A long breath, a short curse. "Dennison and Ellis go in—very polite, asking—who needs help. Then they say—they're searching for escapees—from the county farm. Sorry, citizen, but that's—how it is, and—whoever looks like trouble—gets asked to lead the way—to search the rest of the house. And then down comes the sap—on the back of his head, and strapping tape—to hogtie him while we—shake the place down. Anybody gets antsy, we—mention we've got a hostage."

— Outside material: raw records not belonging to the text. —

Organism: Homo sapiens
Source: Harmonizome dataset CCLE Cell Line Gene Mutation Profiles
Set type: cell line
Association: gene-cell line associations by mutation of gene in cell line
Measurement: gene mutation by hybrid capture sequencing

Genes (67):
TEC ALPK1 ADGRG4 PIK3C2G RAD51B HSP90B1 RECQL4 TP63 AURKA MAPKAPK3 CNTN6 KLK7 ADAM28 GUCY2C TSC2 NLRP3 NEK3 PAX3 NCAM1 RPS6KL1 EPHA6 CREB3L2 CDC42BPA PRKDC ADAMTS20
TBCK MAP3K14 ACACA AKAP9 FGF4 TRIM33 ITGA7 PRKCZ FN1 ADAMTS2 FGFR3 NPR1 PICALM IRAK1 MUSK WNK4 TRIM42 BRAF MAML3 NR1H2 MSH3 MAPKBP1 CDX2 TTN GRIA3
RIPK2 LAMA1 ILK HNF1A EP300 KAT6B ETV1 MAP3K1 CLTCL1 AURKC AAK1 CXCR4 MYH1 VEGFC TRPS1 C1QTNF12 RGS22

Set: SIGM5
disease: leukemia, acute monocytic (Cell Line Ontology, CLO_0009016)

Slick; too slick by a damned sight. But he'd left a loose end, and it dangled in the back of my mind. "Why did he want you to give him a roust?"

Pause; sigh. "So I can call him Deputy Dennison. It's supposed to make everybody—sure we're legit."

I took a chance. "Didn't work too well last night, did it?"

Riley stiffened, then shrugged. "Not very. Are you The Man?" If he thought I was a cop, he probably figured I knew something about what his bunch had already done. Which, I suspected, included homicide within a half-mile of my place.

I said I was The Man, all right. "Sit up, facing away from me, and strip out your bootlaces. If I have to speed you up, I'll brain you and do it myself." Still working just to breathe, he tugged the heavy laces from his boots. I leaned the mattock handle against the wall without taking my gaze from Riley.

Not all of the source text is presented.